- _GIVEN DATA_
One subsystem of Corynebacterium_SEED_model (zhangxinyuya/iCZ870), a genome-scale metabolic model of an organism or community that the file does not name: 4 reactions and 4 genes.
The model file names no subsystems; reactions are grouped by the subsystem or pathway that their identifiers have in BiGG, VMH, KEGG or MetaCyc.

1. (2R)-O-phospho-3-sulfolactate sulfo-lyase, EC 4.4.1.19
   Phosphoenolpyruvate + Sulfite -> (2R)-Phosphosulfolactate  (cytosol_0)
   Genes: fig|6666666.1394842.peg.2669

2. ATP:D-fructose-6-phosphate 1-phosphotransferase, EC 2.7.1.11
   ATP + D-fructose-6-phosphate <-> ADP + H+ + D-fructose-1,6-bisphosphate  (cytosol_0)
   Genes: fig|6666666.1394842.peg.1382

3. D-Fructose-1,6-bisphosphate 1-phosphohydrolase, EC 3.1.3.11
   H2O + D-fructose-1,6-bisphosphate -> Phosphate + D-fructose-6-phosphate  (cytosol_0)
   Genes: fig|6666666.1394842.peg.1156

4. D fructose 1 6 bisphosphate D glyceraldehyde 3 phosphate lyase glycerone phosphate forming, EC 4.1.2.13
   D-fructose-1,6-bisphosphate <-> Glycerone-phosphate + Glyceraldehyde3-phosphate  (cytosol_0)
   Genes: fig|6666666.1394842.peg.2912

Genes: fig|6666666.1394842.peg.1382, fig|6666666.1394842.peg.1156, fig|6666666.1394842.peg.2912, fig|6666666.1394842.peg.2669

Subsystem: Methane metabolism
- palmitoleoyl-carnitine [cytosol] <-> palmitoleoyl-carnitine [mitochondria]. C161 Transport into the Mitochondria (EC 2.3.1.21), encoded by SLC25A20.
- stearoylcarnitine [cytosol] <-> stearoylcarnitine [mitochondria]. C180 Transport into the Mitochondria, encoded by SLC25A20. PMID 14598172.
- arachidonyl-carnitine [cytosol] <-> arachidonyl-carnitine [mitochondria]. Arachidonic Acid Transport into the Mitochondria, encoded by SLC25A20. PMID 14598172.
- docosahexaenoylcarnitine [cytosol] -> docosahexaenoylcarnitine [mitochondria]. C226 Transport into the Mitochondria, no gene assigned. PMID 14598172. Closed in the default model.
- (7Z,10Z,13Z,16Z,19Z)-docosapentaenoylcarnitine [cytosol] <-> (7Z,10Z,13Z,16Z,19Z)-docosapentaenoylcarnitine [mitochondria]. Transport into the Mitochondria (Carnitine), encoded by SLC25A20.
- (4Z,7Z,10Z,13Z,16Z)-docosapentaenoylcarnitine [cytosol] <-> (4Z,7Z,10Z,13Z,16Z)-docosapentaenoylcarnitine [mitochondria]. Transport into the Mitochondria (Carnitine) (EC 3.5.4.12), encoded by SLC25A20.
- eicosatrienoylcarnitine [cytosol] <-> eicosatrienoylcarnitine [mitochondria]. Transport into the Mitochondria (Carnitine), encoded by SLC25A20.
- 2,6-dimethylheptanoyl-carnitine [cytosol] <-> 2,6-dimethylheptanoyl-carnitine [mitochondria]. Transport of 2, 6 Dimethylheptanoyl Carnitine, Mitochondrial (EC 2.5.1.1), no gene assigned.
- 4,8-dimethylnonanoylcarnitine [cytosol] -> 4,8-dimethylnonanoylcarnitine [mitochondria]. 4, 8 Dimethylnonanoyl Carnitine Transport, Mitochondrial (EC 2.3.1.21), no gene assigned. PMID 9299016, 9819701. Closed in the default model.
- (8Z,11Z,14Z,17Z)-eicosatetraenoylcarnitine [cytosol] <-> (8Z,11Z,14Z,17Z)-eicosatetraenoylcarnitine [mitochondria]. Transport of 8Z,11Z,14Z,17Z-Eicosatetraenoylcarnitine, Mitochondrial, encoded by SLC25A20.
- ATP + CoA + elaidate <-> (2E)-octadecenoyl-CoA + AMP + PPi in the cytosol. Fatty-Acid- Coenzyme A Ligase (EC 6.2.1.3), encoded by ACSL1. PMID 15292367.
- (2E)-octadecenoyl-CoA + L-carnitine <-> (9E)-octadecenoylcarnitine + CoA in the cytosol. Carnitine O-Palmitoyltransferase (EC 2.3.1.21), encoded by CPT1A or CPT1C or CPT1B.
- (9E)-octadecenoylcarnitine [cytosol] <-> (9E)-octadecenoylcarnitine [mitochondria]. Transport of (9E)-Octadecenoylcarnitine, Mitochondrial (EC 2.3.1.21), encoded by SLC25A20.
- (9E)-octadecenoylcarnitine + CoA <-> (2E)-octadecenoyl-CoA + L-carnitine in the mitochondria. Carnitine Transferase (EC 2.6.1.1), encoded by CPT2.
- (2E)-octadecenoyl-CoA + 5 CoA + 4 FAD + 5 H2O + 5 NAD+ -> 5 acetyl-CoA + 4 FADH2 + 5 H+ + 5 NADH + octanoyl-CoA in the mitochondria. Beta Oxidation Fatty Acid (EC 4.2.1.74), encoded by ACADM or ACADS.
- CoA + 3-Oxo-Cis-8-Tetradecenoyl Coenzyme A <-> acetyl-CoA + Cis-6-Dodecenoyl Coenzyme A in the mitochondria. Acetyl Coenzyme A C-Acyltransferase (EC 2.3.1.16), encoded by HADHA or HADHB or ACAA2. PMID 10407780, 7775433.
- O2 + Cis-6-Dodecenoyl Coenzyme A -> H2O2 + trans,cis-lauro-2,6-dienoyl-CoA in the mitochondria. Acyl Coenzyme A Oxidase (EC 1.3.3.6), encoded by ACOX1. PMID 11356164, 7775433.
- 3 CoA + 3 FAD + 3 H2O + 3 NAD+ + octanoyl-CoA -> 4 acetyl-CoA + 3 FADH2 + 3 H+ + 3 NADH in the mitochondria. Beta Oxidation of Med/Long Chain Fatty Acid (EC 1.3.99.3), encoded by ACADM or ACADS. PMID 2565344, 3035565.
- NADP+ + octanoyl-CoA -> (2E)-octenoyl-CoA + H+ + NADPH in the mitochondria. Trans-Oct-2-Enoyl Coenzyme A Reductase (EC 1.3.1.38), encoded by PECR or MECR. PMID 12654921. Closed in the default model.
- octanoyl-CoA + ubiquinone -> (2E)-octenoyl-CoA + ubiquinol in the mitochondria. Acyl-CoA Oxidase (EC 1.3.3.6), encoded by ACOX3 or ACOX1. PMID 17603022, 1774065, 3597357, 6240978, 7876265.
- CoA + FAD + H2O + NAD+ + octanoyl-CoA -> acetyl-CoA + FADH2 + H+ + hexanoyl-CoA + NADH in the mitochondria. Fatty Acid Beta Oxidation (C8->C6), Mitochondrial, encoded by ACADM and ECHS1 and HADH and ACAA2. PMID 20195903, 20490924, 17143551.
- hexanoyl-CoA + ubiquinone -> (2E)-hexenoyl-CoA + ubiquinol in the mitochondria. Acyl-CoA Oxidase (EC 1.3.3.6), encoded by ACOX3 or ACOX1. PMID 17603022, 1774065, 3597357, 6240978, 7876265.
- (2E)-hexenoyl-CoA + H+ + NADPH -> hexanoyl-CoA + NADP+ in the mitochondria. Trans-Hex-2-Enoyl Coenzyme A Reductase (EC 1.3.1.38), encoded by PECR or MECR. PMID 12654921. Closed in the default model.
- CoA + FAD + H2O + hexanoyl-CoA + NAD+ -> acetyl-CoA + butyryl-CoA + FADH2 + H+ + NADH in the mitochondria. Fatty Acid Beta Oxidation (C6->C4), Mitochondrial, encoded by ACADM and ECHS1 and HADH and ACAA2. PMID 20195903, 20490924, 17143551.
- butyryl-CoA + CoA + FAD + H2O + NAD+ -> 2 acetyl-CoA + FADH2 + H+ + NADH in the mitochondria. Fatty Acid Beta Oxidation (C4->C2), Mitochondrial, encoded by ACADS and ECHS1 and HADH and ACAA2. PMID 20195903, 20490924, 17143551. Closed in the default model.
- H2O + hexanoyl-CoA -> CoA + H+ + Hexanoate (N-C6:0) in the mitochondria. Acyl-Coenzyme A Hydrolase, Mitochondrial, no gene assigned. Closed in the default model.
- (2E)-hexenoyl-CoA + CoA + H2O + NAD+ -> acetyl-CoA + butyryl-CoA + H+ + NADH in the mitochondria. Fatty Acid Beta Oxidation (C6:1->C4:0), Mitochondrial, encoded by ECHS1 and HADH and ACAA2. PMID 20195903, 20490924, 17143551.
- CoA + hexadecenoylcarnitine(9) <-> (2E)-hexadecenoyl-CoA + L-carnitine in the mitochondria. C161 Transport into the Mitochondria (EC 2.3.1.21), encoded by CPT2.
- (2E)-hexadecenoyl-CoA + 4 CoA + 3 FAD + 4 H2O + 4 NAD+ -> 4 acetyl-CoA + 3 FADH2 + 4 H+ + 4 NADH + octanoyl-CoA in the mitochondria. Beta Oxidation Fatty Acid (EC 4.2.1.74), encoded by ACADM or ACADS.
- NADP+ + palmitoyl-CoA <-> (2E)-hexadecenoyl-CoA + H+ + NADPH in the mitochondria. Trans-Hexadec-2-Enoyl Coenzyme A Reductase (EC 1.3.1.38), encoded by PECR or MECR. PMID 12654921.
- CoA + octadecenoylcarnitine(5) <-> L-carnitine + oleoyl-CoA in the mitochondria. Transport of Octadecenoyl Coenzyme A into Mitochondrial Matrix (EC 2.3.1.21), encoded by CPT2. PMID 1528846, 1988962.
- CoA + Alpha-Linolenyl Carnitine <-> L-carnitine + linolenoyl-CoA in the mitochondria. Carnitine Transferase, encoded by CPT2.
- CoA + (9Z,12Z,15Z,18Z,21Z)-tetracosapentaenoylcarnitine <-> L-carnitine + (9Z,12Z,15Z,18Z,21Z)-tetracosapentaenoyl-CoA in the mitochondria. Carnitine Transferase, encoded by CPT2.
- CoA + (6Z,9Z,12Z,15Z,18Z)-tetracosapentaenoylcarnitine <-> L-carnitine + (6Z,9Z,12Z,15Z,18Z)-tetracosapentaenoyl-CoA in the mitochondria. Carnitine Transferase, encoded by CPT2.
- CoA + (9Z,12Z,15Z,18Z)-tetracosatetraenoylcarnitine <-> L-carnitine + (9Z,12Z,15Z,18Z)-tetracosatetraenoyl-CoA in the mitochondria. Carnitine Transferase (EC 3.6.1.15), encoded by CPT2.
- L-carnitine [mitochondria] + propanoyl-CoA [cytosol] -> L-carnitine [cytosol] + propanoyl-CoA [mitochondria]. Active Transport, no gene assigned. PMID 12133002, 4475632, 5810070. Closed in the default model.
- L-carnitine + (2E)-hexadecenoyl-CoA -> CoA + hexadecenoylcarnitine(9) in the cytosol. Carnitine O-Palmitoyltransferase (EC 2.3.1.21), encoded by CPT1A or CPT1C or CPT1B. Closed in the default model.
- hexadecenoylcarnitine(9) [cytosol] <-> hexadecenoylcarnitine(9) [mitochondria]. C161 Transport into the Mitochondria (EC 2.3.1.21), encoded by SLC25A20.
- L-carnitine + oleoyl-CoA -> CoA + octadecenoylcarnitine(5) in the cytosol. Transport of Octadecenoyl Coenzyme A into Mitochondrial Matrix (EC 2.3.1.21), encoded by CPT1A or CPT1C or CPT1B. PMID 1988962. Closed in the default model.
- octadecenoylcarnitine(5) [cytosol] <-> octadecenoylcarnitine(5) [mitochondria]. C181 Transport into the Mitochondria (EC 2.3.1.21), encoded by SLC25A20. PMID 14598172.
- CoA + octadecenoylcarnitine(5) -> L-carnitine + oleoyl-CoA in the cytosol. Carnitine Octadecenoyl Transferase, no gene assigned. PMID 21749716. Closed in the default model.
- L-carnitine + linolenoyl-CoA <-> CoA + Alpha-Linolenyl Carnitine in the cytosol. Carnitine O-Palmitoyltransferase (EC 2.3.1.21), encoded by CPT1A or CPT1C or CPT1B.
- Alpha-Linolenyl Carnitine [cytosol] <-> Alpha-Linolenyl Carnitine [mitochondria]. Transport into the Mitochondria (Carnitine), encoded by SLC25A20.
- decanoyl-CoA + L-carnitine <-> CoA + Decanoyl Carnitine in the cytosol. Production of Decanoylcarnitine, encoded by CPT1A or CPT1C or CPT1B. PMID 18767270, 18075239.
Path2Models BMID000000140372: Glycine, serine and threonine metabolism
Organism: Cryptococcus neoformans var. neoformans serotype D (strain JEC21 / ATCC MYA-565)
33 reactions and 27 genes.
The model assigns no subsystems; reactions are grouped by the KEGG pathway of their KEGG reaction. Arrows are two-way because the pipeline did not curate directions.

- H2O + L-cystathionine dizwitterion <=> homocysteine zwitterion + L-serine in the intracellular. L-serine hydro-lyase (adding homocysteine; L-cystathionine-forming) (EC 4.2.1.22), encoded by CNA06170. KEGG R01290.
- homocysteine zwitterion + betaine <=> N,N-dimethylglycine zwitterion + L-methionine zwitterion in the intracellular. Trimethylaminoacetate:L-homosysteine S-methyltransferase (EC 2.1.1.5), encoded by CNJ02520 or CNK02310. KEGG R02821.
- L-serine + glyoxylate <=> glycine + 3-hydroxypyruvate in the intracellular. L-Serine:glyoxylate aminotransferase (EC 2.6.1.45), encoded by CNL05470 or CNJ00410. KEGG R00588.
- glycine + acetaldehyde <=> L-allothreonine zwitterion in the intracellular. L-Allothreonine acetaldehyde-lyase (EC 4.1.2.48, 4.1.2.49, 4.1.2.5), encoded by CNC04680. KEGG R06171.
- H2O + sarcosine + dioxygen <=> hydrogen peroxide + glycine + formaldehyde in the intracellular. sarcosine:oxygen oxidoreductase (demethylating) (EC 1.5.3.1), encoded by CNC05930. KEGG R00610.
- H2O + Electron-transferring flavoprotein + sarcosine <=> a reduced electron-transfer flavoprotein + glycine + formaldehyde in the intracellular. sarcosine:electron-transfer flavoprotein oxidoreductase (demethylating) (EC 1.5.8.3), encoded by CNC05930. KEGG R00611.
- (6R)-5,10-methylenetetrahydrofolate + H2O + glycine <=> L-serine + (6S)-5,6,7,8-tetrahydrofolate in the intracellular. 5,10-Methylenetetrahydrofolate:glycine hydroxymethyltransferase (EC 2.1.2.1), encoded by CNJ00410 or CNC04350. KEGG R00945.
- pyruvate + L-serine <=> L-alanine zwitterion + 3-hydroxypyruvate in the intracellular. L-Serine:pyruvate aminotransferase (EC 2.6.1.51), encoded by CNL05470. KEGG R00585.
- NH4(+) + pyruvate <=> L-serine in the intracellular. L-serine ammonia-lyase (EC 4.2.1.13, 4.3.1.15, 4.3.1.17, 4.3.1.19), encoded by CNK01420. KEGG R00220.
- H(+) + CMP + 3-sn-phosphatidyl-L-serine <=> a CDP-diacylglycerol + L-serine in the intracellular. CDP-diacylglycerol:L-serine 3-phosphatidyltransferase (EC 2.7.8.8), encoded by CNC07110. KEGG R01800.
- H2O + D-glyceraldehyde 3-phosphate + L-tryptophan zwitterion <=> L-serine + (1S,2R)-1-C-(indol-3-yl)glycerol 3-phosphate(2-) in the intracellular. L-serine hydro-lyase [adding 1-C-(indol-3-yl)glycerol 3-phosphate; L-tryptophan and glyceraldehyde-3-phosphate-forming] (EC 4.2.1.20), encoded by CNA06290. KEGG R02722.
- H2O + L-cysteine zwitterion <=> H(+) + L-serine + hydrogen sulfide in the intracellular. L-serine hydro-lyase (adding hydrogen sulfide, L-cysteine-forming) (EC 4.2.1.22, 4.4.1.1), encoded by CNA06170. KEGG R00891.
- NH4(+) + dihydrolipoylprotein + (6R)-5,10-methylenetetrahydrofolate <=> (6S)-5,6,7,8-tetrahydrofolate + S(8)-aminomethyldihydrolipoylprotein in the intracellular. S-aminomethyldihydrolipoylprotein:(6S)-tetrahydrofolate aminomethyltransferase (ammonia-forming) (EC 2.1.2.10), encoded by CNC04350 or CNJ00410. KEGG R04125.
- CO(2) + S(8)-aminomethyldihydrolipoylprotein <=> glycine + lipoylprotein in the intracellular. glycine:lipoylprotein oxidoreductase (decarboxylating and acceptor-aminomethylating) (EC 1.4.4.2), encoded by CNC01070. KEGG R03425.
- glycine + acetaldehyde <=> L-threonine zwitterion in the intracellular. L-threonine acetaldehyde-lyase (glycine-forming) (EC 4.1.2.48, 4.1.2.5), encoded by CNC04680. KEGG R00751.
- NH4(+) + 2-oxobutanoate <=> L-threonine zwitterion in the intracellular. L-threonine ammonia-lyase (2-oxobutanoate-forming) (EC 4.3.1.19), encoded by CNK01420. KEGG R00996.
- O-phosphonato-L-homoserine(2-) + H2O <=> L-threonine zwitterion + phosphate in the intracellular. O-phospho-L-homoserine phosphate-lyase (adding water;L-threonine-forming) (EC 4.2.3.1, 4.2.99.2), encoded by CNB01150. KEGG R01466.
- H(+) + glycine + succinyl-CoA(5-) <=> CoA + CO(2) + 5-aminolevulinate in the intracellular. succinyl-CoA:glycine C-succinyltransferase (decarboxylating) (EC 2.3.1.37), encoded by CNB04260. KEGG R00830.
- 2-oxoglutarate + glycine <=> glyoxylate + L-glutamate in the intracellular. Glycine:2-oxoglutarate aminotransferase (EC 2.6.1.4, 2.6.1.44), encoded by CNL05470. KEGG R00372.
- 2-oxoglutarate + O-phospho-L-serine <=> 3-phospho-hydroxypyruvate + L-glutamate in the intracellular. 3-Phosphoserine:2-oxoglutarate aminotransferase (EC 2.6.1.52), encoded by CNH00670. KEGG R04173.
- H(+) + NADH(2-) + 3-phospho-hydroxypyruvate <=> 3-phospho-D-glycerate + NAD(+) in the intracellular. 3-Phospho-D-glycerate:NAD+ 2-oxidoreductase (EC 1.1.1.95), encoded by CNA07520. KEGG R01513.
- 3-phospho-D-glycerate <=> 2-phospho-D-glycerate in the intracellular. 2-Phospho-D-glycerate 2,3-phosphomutase (EC 5.4.2.1, 5.4.2.4), encoded by CNF00810 or CNK00280. KEGG R01518.
- H(+) + 3-phospho-D-glycerate + ADP <=> D-glycerate + ATP in the intracellular. ATP:(R)-glycerate 3-phosphotransferase (EC 2.7.1.31), encoded by CNI00210. KEGG R01514.
- H(+) + NADH(2-) + L-aspartate 4-semialdehyde <=> L-homoserine zwitterion + NAD(+) in the intracellular. L-Homoserine:NAD+ oxidoreductase (EC 1.1.1.3), encoded by CNJ02040. KEGG R01773.
- H(+) + O-phosphonato-L-homoserine(2-) + ADP <=> ATP + L-homoserine zwitterion in the intracellular. ATP:L-homoserine O-phosphotransferase (EC 2.7.1.39), encoded by CNI02930. KEGG R01771.
- H(+) + L-aspartate 4-semialdehyde + NADPH <=> L-homoserine zwitterion + NADP(+) in the intracellular. L-homoserine:NADP+ oxidoreductase (EC 1.1.1.3), encoded by CNJ02040. KEGG R01775.
- H(+) + 4-phosphonato-L-aspartic acid(2-) + NADPH <=> L-aspartate 4-semialdehyde + NADP(+) + phosphate in the intracellular. L-Aspartate-4-semialdehyde:NADP+ oxidoreductase (phosphorylating) (EC 1.2.1.11), encoded by CNA02450. KEGG R02291.
- H(+) + NADH(2-) + lipoylprotein <=> dihydrolipoylprotein + NAD(+) in the intracellular. dihydrolipoylprotein:NAD+ oxidoreductase (EC 1.8.1.4), encoded by CND05840. KEGG R03815.
- H2O + 2 ferricytochrome c + glycine <=> 2 H(+) + NH4(+) + 2 ferrocytochrome c + glyoxylate in the intracellular. Glycine:ferricytochrome-c oxidoreductase (deaminating) (EC 1.4.2.1), encoded by CNL05470. KEGG R00364.
- H2O + glycine + dioxygen <=> NH4(+) + hydrogen peroxide + glyoxylate in the intracellular. glycine:oxygen oxidoreductase (deaminating) (EC 1.4.3.19, 1.4.3.3), encoded by CNL05470. KEGG R00366.
- H2O + L-cystathionine dizwitterion <=> NH4(+) + 2-oxobutanoate + L-cysteine zwitterion in the intracellular. L-cystathionine cysteine-lyase (deaminating; 2-oxobutanoate-forming) (EC 4.4.1.1), encoded by CNN01730. KEGG R01001.
- NH4(+) + hydrogen peroxide + methylglyoxal <=> ammonioacetone + H2O + dioxygen in the intracellular. aminoacetone:oxygen oxidoreductase(deaminating) (EC 1.4.3.21, 1.4.3.4), encoded by CNL05890 or CNG01110. KEGG R02529.
- ATP + L-aspartate(1-) <=> 4-phosphonato-L-aspartic acid(2-) + ADP in the intracellular. ATP:L-aspartate 4-phosphotransferase (EC 2.7.2.4), encoded by CNI02030. KEGG R00480.

Genes: CNF00810, CNK00280, CNI00210, CNL05470, CNJ00410, CNA07520, CNA06170, CNN01730, CNC04680, CNI02030, CNH00670, CNC05930, CNC04350, CNK01420, CNB01150, CNA02450, CNI02930, CNC01070, CNB04260, CNJ02040, CNL05890, CNG01110, CND05840, CNC07110, CNA06290, CNJ02520, CNK02310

- _TASK DETAILS_
Every line above that holds "docosapentaenoylcarnitine" should be copied out.

- _RESPONSE BELOW_
- (7Z,10Z,13Z,16Z,19Z)-docosapentaenoylcarnitine [cytosol] <-> (7Z,10Z,13Z,16Z,19Z)-docosapentaenoylcarnitine [mitochondria]. Transport into the Mitochondria (Carnitine), encoded by SLC25A20.
- (4Z,7Z,10Z,13Z,16Z)-docosapentaenoylcarnitine [cytosol] <-> (4Z,7Z,10Z,13Z,16Z)-docosapentaenoylcarnitine [mitochondria]. Transport into the Mitochondria (Carnitine) (EC 3.5.4.12), encoded by SLC25A20.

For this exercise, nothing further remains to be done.